Article 2 Applicability
1.    The Conditions form part of all Offers and Agreements and apply to all other legal acts of ARP Nederland. 2.    Unless agreed otherwise in writing, ARP Nederland expressly rejects the general or specific terms and conditions of the Customer. 3.    If the Conditions and Agreement contain inconsistent clauses, the relevant provision of the Agreement takes precedence. 4.    If any part of the Conditions is void or declared void, the remaining provisions of the Conditions will remain fully in force and the Parties will be obliged to try and adopt a replacement provision by agreement that is valid and approximates their original intention as closely as possible. 5.    Amendments to the Agreement are valid only if made in writing and signed by the Parties. 6.    ARP Nederland reserves the right at any time during the term of the Agreement to amend the Conditions by means of written and/or electronic notice to the Customer. The amendment will take effect 30 days after the notice. Until the amendment takes effect, the Customer is entitled to object to it. Following an objection, ARP Nederland may choose not to apply the amendment to the Customer. If ARP Nederland decides otherwise, the Customer will be entitled to terminate the Agreement until the amendment takes effect.

Article 3    Proposals
7.    Undertakings on the Website, in proposals and/or catalogues, brochures, price lists, and Offers are not binding on ARP Nederland and do not apply as an invitation to request an Product or Service. 8.    An Agreement is concluded after ARP Nederland has accepted or confirmed a request in writing and/or by e-mail. 9.    ARP Nederland reserves the right to refuse Orders without stating reasons or to require full or partial payment in advance. 10.  The Agreement, including the Conditions, contain a full account of the Parties’ rights and obligations and replaces all previous written and oral arrangements, declarations, statements, and conduct of the Parties.

Article 4    Prices
11.  All of ARP Nederland’s prices are expressed in euros and exclude turnover tax (VAT) and other government-imposed levies, travel and accommodation costs, telecommunication costs, and the costs of couriers, postage, materials, and transport, unless the Agreement expressly stipulates otherwise. 12.  ARP Nederland is entitled to pass on any change in the factors that influence its price to the Customer, including purchase prices, exchange rates, import and export duties, insurance rates, freight rates, other levies or taxes, and any increase in the price index figure of the CPB Netherlands Bureau for Economic Policy Analysis. 13.  All prices listed in catalogues and on the Website are subject to change.

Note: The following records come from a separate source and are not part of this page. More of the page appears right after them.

Methionine biosynthesis, aspartate => homoserine => methionine (module M00017, partly present)
Step 1: L-Aspartate => 4-Phospho-L-aspartate. Reaction R00480 (CJS3_0572), as in step 1 of module M00016.
Step 2: 4-Phospho-L-aspartate => L-Aspartate 4-semialdehyde. Reaction R02291 (asd), as in step 2 of module M00016.
Step 3: L-Aspartate 4-semialdehyde => L-Homoserine. Reaction R01773 (hom), as in step 3 of module M00018. Alternatively: Reaction R01775 (hom), as in step 3 of module M00018.
Step 4: L-Homoserine => O-Succinyl-L-homoserine. Succinyl-CoA + L-Homoserine <=> CoA + O-Succinyl-L-homoserine (R01777, EC 2.3.1.46). Catalysed by homoserine O-succinyltransferase/O-acetyltransferase: metA (CJS3_1803).
Step 5: O-Succinyl-L-homoserine => L-Cystathionine. Reaction R03260. No gene of this genome is placed on this step.
Step 6: From the product of step 3: L-Homoserine => O-Phospho-L-homoserine. Reaction R01771 (thrB), as in step 4 of module M00018.
Step 7: O-Phospho-L-homoserine => L-Cystathionine. Reaction R13363. No gene of this genome is placed on this step.
Step 8: L-Cystathionine => L-Homocysteine. L-Cystathionine + H2O <=> L-Homocysteine + Ammonia + Pyruvate (R01286, EC 4.4.1.13). Catalysed by cysteine-S-conjugate beta-lyase: metC (CJS3_1488).
Step 9: L-Homocysteine => L-Methionine. 5-Methyltetrahydropteroyltri-L-glutamate + L-Homocysteine <=> Tetrahydropteroyltri-L-glutamate + L-Methionine (R04405, EC 2.1.1.14). Catalysed by 5-methyltetrahydropteroyltriglutamate--homocysteine methyltransferase: metE (CJS3_1243).

Arginine biosynthesis, glutamate => acetylcitrulline => arginine (module M00845, partly present)
Step 1: L-Glutamate => N-Acetyl-L-glutamate. Acetyl-CoA + L-Glutamate <=> CoA + N-Acetyl-L-glutamate (R00259, EC 2.3.1.1). Catalysed by N-acetylglutamate synthase: argA (CJS3_0214).
Step 2: N-Acetyl-L-glutamate => N-Acetyl-L-glutamate 5-phosphate. ATP + N-Acetyl-L-glutamate <=> ADP + N-Acetyl-L-glutamate 5-phosphate (R02649, EC 2.7.2.8). Catalysed by acetylglutamate kinase: argB (CJS3_0215).
Step 3: N-Acetyl-L-glutamate 5-phosphate => N-Acetyl-L-glutamate 5-semialdehyde. N-Acetyl-L-glutamate 5-semialdehyde + Orthophosphate + NADP+ <=> N-Acetyl-L-glutamate 5-phosphate + NADPH + H+ (R03443, EC 1.2.1.38). Catalysed by N-acetyl-gamma-glutamyl-phosphate reductase: argC (CJS3_0213).
Step 4: N-Acetyl-L-glutamate 5-semialdehyde => N-Acetylornithine. N-Acetylornithine + 2-Oxoglutarate <=> N-Acetyl-L-glutamate 5-semialdehyde + L-Glutamate (R02283, EC 2.6.1.11). Catalysed by acetylornithine/N-succinyldiaminopimelate aminotransferase: argD.
Step 5: N-Acetylornithine + Carbamoyl phosphate => N-Acetyl-L-citrulline. Reaction R07245. No gene of this genome is placed on this step.
Step 6: N-Acetyl-L-citrulline => L-Citrulline. Reaction R09107. No gene of this genome is placed on this step.
Step 7: L-Citrulline + L-Aspartate => N-(L-Arginino)succinate. Reaction R01954 (argG), as in step 2 of module M00844.
Step 8: N-(L-Arginino)succinate => L-Arginine + Fumarate. Reaction R01086 (argH), as in step 3 of module M00844.

Tyrosine biosynthesis, chorismate => HPP => tyrosine (module M00025, partly present)
Step 1: Chorismate <=> Prephenate (R01715, EC 5.4.99.5). Catalysed by chorismate mutase / prephenate dehydratase: pheA (CJS3_0302).
Step 2: Prephenate => 3-(4-Hydroxyphenyl)pyruvate. Prephenate + NAD+ <=> 3-(4-Hydroxyphenyl)pyruvate + CO2 + NADH + H+ (R01728, EC 1.3.1.12). Catalysed by prephenate dehydrogenase: tyrA (CJS3_0129).
Step 3: 3-(4-Hydroxyphenyl)pyruvate => L-Tyrosine. L-Tyrosine + 2-Oxoglutarate <=> 3-(4-Hydroxyphenyl)pyruvate + L-Glutamate (R00734, EC 2.6.1.1, 2.6.1.9). Catalysed by aspartate aminotransferase: aspC (CJS3_0810); histidinol-phosphate aminotransferase: hisC.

Article 5      Delivery of Products and Services
14.  Unless agreed otherwise, delivery is made to the Customer’s residential or business address in the Netherlands. 15.  Agreed or stated delivery periods are never to be regarded as strict deadlines. If a stated delivery period is exceeded, this does not entitle the Customer to cancel the order, refuse receipt, or refuse to make payment of the ordered Products or Services, nor is ARP Nederland obliged to pay any compensation to the Customer. ARP Nederland must be given a written notice of default if delivery is late. 16.  The delivery period commences on the later of the following dates: a)     the day on which the Agreement is concluded; b)     the day on which ARP Nederland receives the amount that the Customer must pay under the Agreement and/or Conditions, whether or not as an advance payment. ARP Nederland is entitled to deliver and invoice ordered Products in part shipments. 17.  Delivery is made by ARP Nederland or directly by the supplier (at ARP Nederland’s sole discretion). Unless agreed otherwise in writing, Products are delivered ‘ex warehouse’ or ‘ex supplier’, in which case the Products are deemed to have been delivered by ARP Nederland and accepted by the Customer as soon as the Products have been offered to the Customer and/or as soon as the Products have been loaded in or on the means of transportation. 18.  Unless agreed otherwise in writing, the transport is at the Customer’s risk and expense. 19.  If the Customer refuses to take delivery of the Products or fails to provide information or instructions that are necessary for delivery, the Products will be stored at the Customer’s risk and expense. In that case, the Customer is obliged to pay the associated extra costs. 20.  If the Customer fails to collect the Products within three months and pay the associated costs, this does not affect the Customer’s obligation to pay ARP Nederland’s invoice. After three months, ARP Nederland will no longer be obliged to store and keep the Products available for the Customer, regardless of whether the original invoice has been paid.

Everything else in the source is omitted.